Tuesday, March 1, 2016

Georgia house bill aims to offer incentive for music industry

Written by Alex Vanden Heuvel and Emma Korstanje — Athens has been one of the great towns for music hopefuls since before the days of the B-52s and R.E.M.

State Representative Bert Reeves, a Republican from Marietta, introduced on Feb. 10 House Bill 956, which aims to aid the development of the music industry in Georgia.

The bill intends to use tax credits and tax exemptions to offer incentive for the growth of the music industry in the state, which would in turn create jobs and bring money into an industry that already generates nearly four billion dollars in revenue.

Reeves stated in a press release that “with some focused efforts, we can build on the musical infrastructure already in place to lift the music industry to new heights."

"As the entertainment industry continues to prosper in Georgia, the time is right for the music industry to be part of that success. I look forward to leading this effort in the legislature,” he said in the statement.

The bill is one of many pieces of legislation in the past few years aimed at developing Georgia’s entertainment industry, which has already seen a rapid growth in the film sector as well as attempts to legalize gambling.

“With programs such as UGA’s Music Business Program, and there are a number of those programs around the state," Mala Sharma, a co-president of Georgia Music Partners said. "We’re hoping that creating these new opportunities, and bringing and attracting more companies to come and record here, could ultimately give the students that are graduating from our great programs an opportunity to stay in state to work in those jobs in the music industry.”

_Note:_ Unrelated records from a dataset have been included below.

Paper: PMC10908142
Source: Rummagene, which extracts columns of genes from supplementary tables. Genes are given as human symbols even where the study used another organism, and not in the table's order.

Column: 12889_2024_18084_MOESM1_ESM.docx-0-S_no
Genes (18): KRT1, KRT10, KRT14, KRT15, KRT16, KRT17, KRT18, KRT19, KRT20, KRT23, KRT24, KRT25, KRT26, KRT3, KRT4, KRT5, KRT7, KRT9
Gene lists read by software from the paper's tables and supplementary files (Rummagene). Names were converted to human gene symbols, whatever the organism studied; row order is not kept.

Genes (10): C12orf57, C2, C3, C4A, C5, C6, C7, C9, PLAC8, SUPT20H
Column: entropy-26-00021.nxml-Table_A3-Abbreviation; entropy-26-00021.nxml-Table_10-Connection

Paper: PMC10814470
Source: Rummagene, which extracts columns of genes from supplementary tables. Genes are given as human symbols even where the study used another organism, and not in the table's order.

Genes (7): CYBB, DUOX1, DUOX2, NOX1, NOX3, NOX4, NOX5
Column: main.nxml--Source_of_free_redical
Caption: that demonstrates the crosstalk between free radical generating systems and autophagy (Fig. 3 and **Table 1**)  Autophagy-Free radical cross-talkNOX1NOX2NOX3NOX4NOX5DUOX1DUOX2Xanthine oxidase(XO)mitochondrionNOS

Paper: PMC7451718
Source: Rummagene, which extracts columns of genes from supplementary tables. Genes are given as human symbols even where the study used another organism, and not in the table's order.

Genes (29): AR ESR1 ESRRA NR0B2 NR1D1 NR1D2 NR1H2 NR1H3 NR2F1 NR2F6 NR3C1 NR3C2 NR4A1 NR4A2 NR4A3 NR6A1 NRBF2 NRBP1 PPARD PPARG RARA RARG RORA RORC RXRA RXRB THRA THRB VDR
Column: 41467_2019_12296_MOESM4_ESM.xlsx-Sheet1-Unnamed_1
Caption: for enriched gene sets in the Molecular Signatures Database curated gene set collection (MSigDB C**2**)  Supplementary Data 2

Genes (63): ADAMTS14 ADAMTS2 ADAMTS3 BMP1 COL10A1 COL11A1 COL11A2 COL12A1 COL13A1 COL14A1 COL15A1 COL16A1 COL1A1 COL1A2 COL22A1 COL24A1 COL25A1 COL27A1 COL2A1 COL3A1 COL4A1 COL4A2 COL4A3 COL4A4 COL4A5 COL5A1 COL5A2 COL5A3 COL6A1 COL6A2 COL6A3 COL7A1 COL8A1 COL8A2 COL9A1 COL9A2 COL9A3 COLGALT1 COLGALT2 CRTAP CTSG FURIN MMP11 MMP13 MMP14 MMP15 MMP16 MMP2 MMP3 MMP8 MMP9 P3H2 P3H3 P4HB PCOLCE PCOLCE2 PLOD1 PLOD2 PLOD3 PPIB SERPINH1 TIMP1 TIMP2
Column: 41467_2019_12296_MOESM4_ESM.xlsx-Sheet1-Unnamed_2
Caption: for enriched gene sets in the Molecular Signatures Database curated gene set collection (MSigDB C**2**)  Supplementary Data 2

Genes (50): ADAMTS14 ADAMTS2 ADAMTS3 BMP1 COL10A1 COL11A1 COL11A2 COL12A1 COL13A1 COL14A1 COL15A1 COL16A1 COL1A1 COL1A2 COL22A1 COL24A1 COL25A1 COL27A1 COL2A1 COL3A1 COL4A1 COL4A2 COL4A3 COL4A4 COL4A5 COL5A1 COL5A2 COL5A3 COL6A1 COL6A2 COL6A3 COL7A1 COL8A1 COL8A2 COL9A1 COL9A2 COL9A3 COLGALT1 COLGALT2 CRTAP P3H2 P3H3 P4HB PCOLCE PCOLCE2 PLOD1 PLOD2 PLOD3 PPIB SERPINH1
Column: 41467_2019_12296_MOESM4_ESM.xlsx-Sheet1-Unnamed_3
Caption: for enriched gene sets in the Molecular Signatures Database curated gene set collection (MSigDB C**2**)  Supplementary Data 2

Genes (27): CACNA1G CACNB3 CACNB4 COL1A1 COL1A2 COL2A1 COL3A1 COL4A1 COL4A2 COL4A3 COL4A4 COL4A5 COL5A1 COL5A2 COL6A1 COL6A2 COL6A3 COL9A1 COL9A2 COL9A3 GFRA1 GFRA2 NCAM1 NRTN PRNP ST8SIA2 ST8SIA4
Column: 41467_2019_12296_MOESM4_ESM.xlsx-Sheet1-Unnamed_4
Caption: for enriched gene sets in the Molecular Signatures Database curated gene set collection (MSigDB C**2**)  Supplementary Data 2

Paper: PMC6778199
Genes (108): ADAM10, AFF1, ANP32A, APOLD1, ARHGDIB, ARID1B, ARID2, ARPP21, ARRDC3, ATP8B4, BCL11A, BCL2, CACNB4, CAMK2D, CDCA7, CDK14, CDK6, CELF2, CHD2, CLEC2B, CLEC2D, CNST, CPEB2, CTBP2, CXXC5, CYTIP, DGKD, DIAPH1, EBF1, ELOVL6, ERG, EVI2B, FLT3, FUT4, GNAQ, HIPK3, HIVEP2, HMGA2, HMGB1, HNRNPF, IER2, IGF1R, IKZF1, IRAG2, JMJD1C, KLRC4-KLRK1, KLRK1, LAT2, LEF1, LMO4, LRRFIP2, MAFG, MAP3K1, MBNL1, MEF2C, MEIS1, NR3C1, NUSAP1, PAN3, PAX5, PDE4DIP, PHLPP1, PIK3CD, PKM, PLEK, PPP2R5C, PPP6R1, PROM1, PTEN, PTPN6, PTPRR, REEP3, RHOH, RNF19B, RNF220, ROBO1, RUNX1, RUNX2, SEMA3A, SENP6, SMC4, SOX11, SPEN, SPN, SPRY4, ST8SIA4, STC2, STK17B, SUPT3H, SYK, SYT1, TAPT1, TASL, TBC1D14, TGFBR2, TGIF1, TMPO, TNRC18, TPD52, TRHDE, TSC22D2, TUT7, UBASH3B, ZC3H12C, ZC3HAV1, ZCCHC7, ZEB2, ZMYND8
Column: mmc2.xls-SEM_-_MLL-AF4-Spreading_targets_gene_names_117_unique
Caption: (Figure 1C), we identified 4,427 peaks and a gene set of 2,597 unique genes (**Table S1**)  Table S1. MLL-FP Gene Target Lists, Related to Figures 1 and 4

Paper: PMC5263239 (part 1 of 5)
Column: tp2016119x3.xlsx-Gene-lists-Unnamed_4
Caption: Click here for additional data file
Genes (341): ABAT, ADA, ADK, ADNP, ADORA2A, ADRB2, ADSL, AFF2, AFF4, AGAP1, AGBL4, AGMO, AGTR2, AHI1, ALDH5A1, ALOX5AP, ANK2, ANKRD11, ANXA1, APBA2, APC, AR, ARHGAP15, ARID1B, ARNT2, ARX, ASMT, ASS1, ASTN2, ATP10A, ATP2B2, ATRX, AUTS2, AVPR1A, BAIAP2, BCKDK, BCL2, BICDL1, BTAF1, C4B, CA6, CACNA1C, CACNA1D, CACNA1F, CACNA1G, CACNA1H, CACNB2, CADM1, CADPS2, CAMTA1, CC2D1A, CD44, CDH10, CDH22, CDH8, CDH9, CDKL5, CEP41, CHD2, CHD7, CHD8, CHRNA7, CHST5, CIMAP1D, CLTCL1, CNTN4, CNTNAP2, CNTNAP4, CNTNAP5, COP1, CREBBP, CSNK1D, CTNNA3, CTNNB1, CTTNBP2, CUL3, CXCR3, CYP11B1, DAB1, DAPK1, DCTN5, DCUN1D1, DDX11, DDX53, DEAF1, DHCR7, DIAPH3, DIPK2A, DISC1, DLGAP2, DLX1, DLX2, DLX6, DMD, DMPK, DPP10, DPP6, DPYD, DRD3, DYRK1A, EGR2, EHMT1, EIF4E, EML1, EN2, EPC2, EPHA6, EPHB6, ERBB4, ESR1, ESR2, ESRRB, EXT1, F13A1, FABP5, FABP7, FBXO33, FBXO40, FEZF2, FGD1, FGFBP3, FHIT, FLT1, FMR1, FOXG1, FOXP1, FOXP2, FRK, FRMPD4, GABRA4, GABRB1, GABRB3, GALNT13, GLO1, GLRA2, GNA14, GNB1L, GOLM2, GPC6, GPR139, GPX1, GRID2, GRIK2, GRIN2A, GRIN2B, GRIP1, GRM8, GRPR, GSTM1, GTF2I, HDAC4, HEPACAM, HLA-A, HMGN1, HNRNPH2, HOXA1, HOXB1, HRAS, HS3ST5, HSD11B1, HTR1B, HTR2A, HTR3A, HTR3C, HTR7, ICA1, IL1R2, IL1RAPL1, IL1RAPL2, IMMP2L, INPP1, ITGA4, ITGB3, ITGB7, JMJD1C, KATNAL2, KCNJ10, KCNMA1, KCTD13, KHDRBS2, KIAA1586, KMT5B, LAMB1, LAMC3, LMX1B, LRFN5, LRP2, LRRC1, LZTS2, MACROD2, MAOA, MAP2, MAPK3, MARK1, MBD1, MBD3, MBD4, MBD5, MCPH1, MDGA2, MECP2, MED12, MEF2C, MET, MRTFB, MSR1, MTF1, MTHFR, MYO16, MYO1A, NBEA, NCKAP5L, NDUFA5, NF1, NFIA, NIPBL, NLGN1, NLGN3, NLGN4X, NLGN4Y, NOS1AP, NOS2, NPAS2, NRCAM, NRP2, NRXN1, NRXN2, NRXN3, NSD1, NSMCE3, NTNG1, NTRK1, NTRK3, NXPH1, OPHN1, OPRM1, OR1C1, OXTR, PCDH10, PCDH19, PCDH9, PDZD4, PECR, PER1, PIK3CG, PINX1, PITX1, PLCD1, PLN, POGZ, PON1, PPP1R1B, PPP1R3F, PRKCB, PRKN, PSD3, PSMD10, PTCHD1, PTEN, PTGS2, PTPN11, RAB39B, RAI1, RAPGEF4, RB1CC1, RBFOX1, RBMS3, REEP3, RELN, RGS7, RHOXF1, RIMS3, ROBO1, RORA, RPL10, RPS6KA2, SATB2, SCN1A, SCN2A, SDC2, SEMA5A, SETD2, SETD5, SEZ6L2, SH3KBP1, SHANK1, SHANK2, SHANK3, SLC16A3, SLC1A1, SLC25A12, SLC30A5, SLC38A10, SLC4A10, SLC6A4, SLC6A8, SLC9A6, SLC9A9, SND1, SNTG2, SOX5, SPAST, ST7, STK39, SUCLG2, SYN1, SYNE1, SYNGAP1, SYT17, TAF1L, TBC1D5, TBL1X, TBL1XR1, TBR1, TBX1, TDO2, TERB2, TGM3, TLK2, TMLHE, TNIP2, TPH2, TSC1, TSC2, TSN, TSPAN7, TSPOAP1, TTN, UBE2H, UBE3A, UBE3B, UBL7, UBR7, UPF3B, VASH1, VPS13B, WNK3, WNT2, XIRP1, ZBTB20, ZSWIM5

Column: tp2016119x3.xlsx-Gene-lists-Unnamed_6
Caption: Click here for additional data file
Genes (250): ABAT, ADA, ADK, ADNP, ADORA2A, ADRB2, ADSL, AFF2, AGAP1, AGBL4, AGMO, AGTR2, AHI1, ALDH5A1, ANK2, ANKRD11, ANXA1, APBA2, AR, ARID1B, ARNT2, ARX, ASMT, ASTN2, ATP10A, ATP2B2, AUTS2, AVPR1A, BCKDK, BICDL1, C4B, CA6, CACNA1C, CACNA1F, CACNA1H, CACNB2, CADM1, CADPS2, CC2D1A, CDH10, CDH22, CDH8, CDH9, CDKL5, CEP41, CHD2, CHD7, CHD8, CHRNA7, CIMAP1D, CLTCL1, CNTN4, CNTNAP2, CNTNAP4, CNTNAP5, CTNNA3, CTNNB1, CUL3, CYP11B1, DDX53, DEAF1, DHCR7, DIPK2A, DISC1, DLGAP2, DLX2, DLX6, DMD, DMPK, DPP10, DPP6, DPYD, DRD3, DYRK1A, EHMT1, EIF4E, EN2, EPC2, ESR2, ESRRB, EXT1, FABP5, FBXO33, FBXO40, FEZF2, FHIT, FMR1, FOXP1, FOXP2, FRK, GABRA4, GABRB3, GALNT13, GLO1, GNB1L, GOLM2, GPC6, GPX1, GRID2, GRIK2, GRIN2A, GRIN2B, GRIP1, GSTM1, GTF2I, HDAC4, HEPACAM, HLA-A, HMGN1, HOXA1, HRAS, HS3ST5, HSD11B1, HTR1B, HTR3A, HTR3C, ICA1, IL1R2, IL1RAPL1, IL1RAPL2, INPP1, ITGB3, KATNAL2, KCNJ10, KCNMA1, KCTD13, KHDRBS2, KIAA1586, KMT5B, LAMB1, LMX1B, LRFN5, LRP2, LRRC1, LZTS2, MACROD2, MAOA, MAPK3, MARK1, MBD1, MBD3, MBD4, MBD5, MCPH1, MDGA2, MECP2, MEF2C, MET, MRTFB, MSR1, MTF1, MTHFR, MYO16, NBEA, NDUFA5, NF1, NIPBL, NLGN1, NLGN3, NLGN4X, NLGN4Y, NPAS2, NRCAM, NRP2, NRXN1, NRXN2, NRXN3, NSD1, NSMCE3, NTNG1, NTRK1, NTRK3, NXPH1, OPHN1, OR1C1, OXTR, PCDH10, PCDH19, PCDH9, PER1, PIK3CG, PITX1, PLN, POGZ, PON1, PPP1R1B, PRKCB, PRKN, PSD3, PTCHD1, PTEN, PTGS2, RAB39B, RAI1, RAPGEF4, RBFOX1, REEP3, RELN, RGS7, RHOXF1, RIMS3, RPL10, RPS6KA2, SATB2, SCN1A, SCN2A, SDC2, SEMA5A, SETD2, SETD5, SEZ6L2, SHANK1, SHANK2, SHANK3, SLC1A1, SLC25A12, SLC38A10, SLC4A10, SLC6A4, SLC6A8, SLC9A6, SLC9A9, SND1, SNTG2, SOX5, ST7, STK39, SYN1, SYNE1, SYNGAP1, SYT17, TBC1D5, TBL1X, TBL1XR1, TBR1, TBX1, TDO2, TERB2, TMLHE, TSC1, TSC2, TSPAN7, TSPOAP1, UBE2H, UBE3A, UPF3B, VASH1, VPS13B, WNK3, ZBTB20
Gene lists read by software from the paper's tables and supplementary files (Rummagene). Names were converted to human gene symbols, whatever the organism studied; row order is not kept.

Genes (38): AKT2 APC ADORA2B ASH1L ABI1 ACOT12 ANGPT2 ADM ARID2 AKT3 AMOTL2 ASXL2 ATF4 ARG1 AKT1S1 ATF2 ACKR3 ACTG2 ABL1 ACSL3 ARID4B AGO4 AKT1 ABCG2 ABCC1 ARID1B AIMP2 ALDH1A3 ABCC4 ADH1A ACKR2 AR ALDOA AGO2 ADORA2A ALK ARID1A ARID4A
Column: PROS-85-374-s001.pdf-0-Gene_List_-_nCounter_Tumor_Signaling_360_Panel

Genes (34): BRIP1 BCAP31 ATP7A BMPR1A BCL2 ATG101 BRCA1 AXL BLM B4GALT1 BCL2A1 ATM BMPR2 ATRX BRAF AURKA BLK BAD BAX ATR BIRC5 AURKB BIRC3 ATG4B ATOX1 BRCA2 B2M ATG2B BCL2L1 B4GALNT1 BHLHE40 ATXN7 BRMS1 BTK
Column: PROS-85-374-s001.pdf-1-ATF7IP

Genes (44): CCR2 CA9 CCNA2 CCL21 CAV1 CD300A CCND1 CCNF CD28 CCR1 CCR5 CD209 CBX2 CCL4 CCNK CD274 CCL2 CCR4 CD247 CASP3 CARD11 CD27 CCNB2 CCL13 CD22 CD276 CCR7 CCND2 CCS CD244 CCL19 CCNB1 BUB1B CCNE1 CCL5 CCNE2 CD163 C3AR1 CD14 CD19 CALML3 CACYBP CCNT1 BYSL
Column: PROS-85-374-s001.pdf-2-BUB1

Genes (40): CD3D CD40 CD4 CDK6 CD53 CD38 CDCA5 CD3G CD3E CDH11 CENPA CDCP1 CDK1 CD86 CD68 CD44 CDK12 CDC20 CEACAM3 CD6 CDK2 CDH5 CD84 CD8A CD34 CDC25C CD80 CDCA8 CDKN1A CD8B CHD8 CDH1 CGAS CFLAR CEACAM1 CD40LG CD47 CDK4 CDKN2A CDC25A
Column: PROS-85-374-s001.pdf-3-CD33

Genes (42): CHEK2 CREBBP DCN DKC1 COL6A2 CTNND1 DLL3 COL4A2 CXCL9 CHUK CTSW DNMT1 CRK CSF2RA CTLA4 CPA3 CSF3R CXCR4 CSF1R DNA2 CREB1 COP1 CYFIP1 CPT2 CTNNA1 CLSPN CTNNB1 CXCL11 CMKLR1 COX5B CXCR6 COL4A1 CSF2RB CXCL10 CLOCK CXXC5 CXCR2 DICER1 CYBB COL6A1 CHMP2A COL6A3
Column: PROS-85-374-s001.pdf-4-CHEK1

Genes (42): EOMES FANCI ESRP1 EDN1 ERBB3 EIF4EBP1 EGLN3 EGFR EPAS1 FCAR SACK1A ERBB2 EPCAM EXO1 ELOVL5 ESRP2 ESR1 FBLN2 ESR2 EHHADH ENTPD1 EGF EP300 DUSP6 FASLG ENTPD2 EPC1 EIF4G1 FBLIM1 FBN1 FANCD2 E2F2 EZH2 FAS E2F1 EME1 ERO1A EIF2AK3 DOCK2 ERN1 FANCA DTL
Column: PROS-85-374-s001.pdf-5-DOCK1

Genes (38): GRB7 FGFR2 FRMD6 FOXM1 FGF7 GPNMB GLUD1 FZD4 FLT4 FZD7 GALNT3 GPX1 FOXP3 FZD1 GNLY FGFR3 GPT FSTL1 FOS GABARAP FGFR1 GRAP2 GLUD2 FLT1 FPR1 GMPS GNAI3 FGFBP1 FLT3 GABPA FOXA1 FCRL2 FZD8 FMOD FOXP1 GLUL FEN1 FOLH1
Column: PROS-85-374-s001.pdf-6-FCGR3A_B

Genes (42): IDO1 H2AX GZMB IDO2 GSTM4 HSPB1 HSD11B1 HDAC1 HK2 GSR HUWE1 HLA-E GRHL2 HDC ICAM1 HLA-C HAVCR2 IFNAR2 GZMH HLA-A ICOS HLA-DQA1 HGF IDH2 HLA-DRB1 HRAS HLA-B IFNA1 HMOX1 GSK3B GZMA HMGA1 IFNGR2 GTSE1 IGF1R GZMK HCK HJURP IFNG IFNAR1 IDH1 HIF1A
Column: PROS-85-374-s001.pdf-7-GREM1

Genes (40): IL15 ITGB3 ITGA5 IL6 IL12B ITGAL IRF1 IL10 IRF4 INHBA IRF3 ITGA11 IL12RB1 ITGAX IL2RA IL21R IL2RG ITGA1 IL7 IL27RA IRF7 ITGB1 IL10RA IL11 IL15RA ITGB2 ITGAV ITGB6 IL7R IQGAP1 ITGAM IKBKG IL6ST IL9R IL2RB ITGA8 IL22RA2 IL3RA ITGB5 IL4R
Column: PROS-85-374-s001.pdf-8-IGFBP3

Genes (35): KAT2B KIR2DS4 KDM3B KIR2DL4 KLRG1 KLK4 KLK2 KLRD1 KDM1A JAG1 KDR KDM5A KLK3 JAK3 JAK1 ITPR3 JAK2 KEAP1 KIT KIR3DL1 KIF23 JUP KAT6B KLF5 ITK KIF2C KIF20A KLRB1 KAT6A ITPR1 JMJD1C JUN KIR3DL2 KDM6A KIR2DL3
Column: PROS-85-374-s001.pdf-9-ITGB8

Genes (42): LAMC1 LIG1 MAGEC1 LAIR1 LOX LTA KRT17 MAP2K2 LAMTOR4 MAP2K1 LIN9 LATS1 MAFG LCK LAT LTB LAMB1 LMNB1 LTBR LILRB2 KRT16 MALL LAMA4 LAMB3 LRRC32 LY96 LAMTOR2 LYN LAMTOR1 LAMC2 KMT2D KMT2A LDHA MAGEC2 LCN2 KPNA2 LAMA2 LTBP1 MAML2 LAMTOR5 KRAS LAG3
Column: PROS-85-374-s001.pdf-10-KLRK1

Genes (32): MSLN MS4A1 MAPK8 MCL1 MGA MDM2 MKI67 MS4A4A MLANA MSH2 MAPK14 MX1 MS4A2 MMP9 MUC16 MYB MLST8 MAPK13 MAPK1 MUC1 MAPK3 MTHFD2 MCM2 MET MCM4 MTOR MAP3K7 MLH1 MNDA MYBL2 MYC MST1R
Column: PROS-85-374-s001.pdf-11-MAP3K14

Genes (37): OAS1 NME1 OSM P4HA2 NDUFA2 OAS2 NFKB2 NOTCH3 NCR1 NSD1 NCF2 NFKB1 NRAS NEIL3 NUF2 NOS3 MYL9 NANOG OSMR NCK1 NFE2L2 NOS2 NEK2 NCAPG NFAM1 OAS3 NDUFB1 NCF1 NT5E NKX3-1 NFATC2 NUDT2 NKG7 NCOA2 NF1 NCOR1 NBL1
Column: PROS-85-374-s001.pdf-12-MYD88

Genes (32): PIK3R2 PIK3R3 PARP3 PARD3 PDK1 PDGFRB PCLAF PARVA PA2G4 PGF PIK3CD PDCD1LG2 PFKP PHB1 PAK2 PDLIM5 PKM PIK3R1 PDPK1 PDGFB PIK3R4 PGK1 PBRM1 PDGFRA PFKFB3 PCNA PIK3CB PIK3R5 PARP1 PDCD1 PARP2 PIK3CA
Column: PROS-85-374-s001.pdf-13-P4HB

Genes (41): PTGER3 PRIM1 RAF1 POLE PTGER1 PLCB3 PLEK2 PRDX6 PTGER2 RB1CC1 PLAU PSMB9 PTGER4 PRDX1 RAD51AP1 RAD51 PRF1 PRKCA PPAN PSMB7 POU5F1 RASA1 RB1 PRKCB PNOC RBBP5 PSMB10 PTCH2 PRDX2 RAC3 PMAIP1 RAD54B RAD54L PLCG2 PTCH1 PTPN6 PRKACA PTPRC PTGS2 PLK1 PTEN
Column: PROS-85-374-s001.pdf-14-PLA2G4A

Genes (38): SDC1 SELL REL SIGLEC9 SHH SAV1 RUNX1 RBX1 RFC3 SERPINB5 RIMKLB SETD2 RUVBL1 RNF111 S100A12 SKP2 ROCK1 RET SF3B1 SIRPA SFN RICTOR SIGLEC5 RPTOR RRAGC SERPINE1 SKIL SKA1 SIN3A RPA3 SLC1A5 RRM2 ROCK2 SH2D1A RFC2 RFC4 RELB SH3PXD2A
Column: PROS-85-374-s001.pdf-15-RBL1

Genes (39): SQLE SOCS1 SOCS3 SLC7A5 TAP2 SNAI1 SPHK2 SRC SOX7 SRM STAG2 SMAD7 SMS SMC3 SREBF1 SOD1 SPINT2 STK3 SPINT1 SLIT2 SUPT16H SORD SMO SLPI SPDEF TAP1 STAT1 SNAI2 SOX2 SPIB SOS1 STK4 SYK STIP1 STAT3 SQSTM1 STAT4 SSRP1 STING1
Column: PROS-85-374-s001.pdf-16-SLC2A1

Genes (46): TIGIT TIMELESS TMPRSS2 TGM2 TLR4 THBS2 TOX4 TNFRSF17 TEK TNFAIP3 TNFSF14 TOX2 TNFRSF9 TNFSF13B TOX3 TGFB1 TET2 TNFSF8 TNFRSF18 TP73 TCF7 THBS1 TGFBR2 TEAD2 TCOF1 TOP2A TOX TJP1 TEAD1 TNS4 TERF2IP TNFRSF4 TP53 TPI1 TLR3 TFDP1 TCL1A FASTKD4 TNS1 TGFB2 TPD52 TNF TBX21 TGFB3 TERT TNFSF11
Column: PROS-85-374-s001.pdf-17-TAPBP

Genes (43): ZMYM2 TRRAP WASF2 DNAJC14 TRAT1 ABCF1 GUSB WEE1 TSPAN1 UBE2T XBP1 MRPL19 OAZ1 TXNRD2 ERCC3 VAV1 UGDH TTK UBE2C TUBG1 TRAF6 ZEB1 WRAP53 TXN VEGFB WWC1 TRAF1 VCP TXN2 VEGFD VWF VEGFC WNT5A NRDE2 YAP1 UCHL5 VEGFA TYROBP XRCC2 WWTR1 POLR2A ZAP70 G6PD
Column: PROS-85-374-s001.pdf-18-TPX2

Genes (10): TFRC PUM1 STK11IP TBP SDHA SF3A1 UBB TBC1D10B TMUB2 TLK2
Column: PROS-85-374-s001.pdf-19-PSMC4

Paper: PMC11776441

Georgia Music Partners is involved with developing the music industry in the state and supported the creation of the bill. Sharma is also a University of Georgia graduate who is involved with school's music business program.

“House Bill 956 was designed to be a targeted music incentive to retain the talent that is here in Georgia and also create new job and business opportunities,” Sharma said.

"I think that the tax credits achieved through the bill could be a great incentive to attracting more music related work and jobs to Georgia,” said Andrew Reiger, a lecturer in the university’s music business program. “[They will] be very beneficial to musicians already working in Georgia, in the same way that similar tax credits have been very successful in attracting film and TV work to the state."

Sharma believes that Athens in particular stands to benefit if the bill is passed.

"I think that people inherently want to come to Athens. It’s got a legacy there. If you get a tax incentive, then a band can come easily and record, stay, and actually experience the creative energy there,” she said.

Georgia is home to a plethora of well-known musicians and groups from all genres. Alternative rock bands R.E.M. and The B-52s hail from Athens. Soul pioneers James Brown and Ma Rainey came from Augusta and Columbus, respectively. Popular rap artists Future and 2 Chainz grew up in the Atlanta area. The Allman Brothers Band was based out of Macon and Luke Bryan was born and raised in a small town in southern Georgia, called Leesburg.

“We feel like Georgia is poised with the strength of film and TV here and the video game developers. I want to say there are over 70 in the Atlanta area. So you’ve got those," Sharma said. "The music industry has been, for 60 years, a strong force but we haven’t come together to do a great job of advocating for ourselves. That’s what GMP is focusing on.”

Sharma highlighted that anyone can join GMP, and that an Athens branch will be started soon.

“I think that the music community in Athens could be a force to be reckoned with, but you have to bring it all together and unify to find a way to be a little bit more impactful so that city policies can grow it rather than be an obstacle," Sharma said.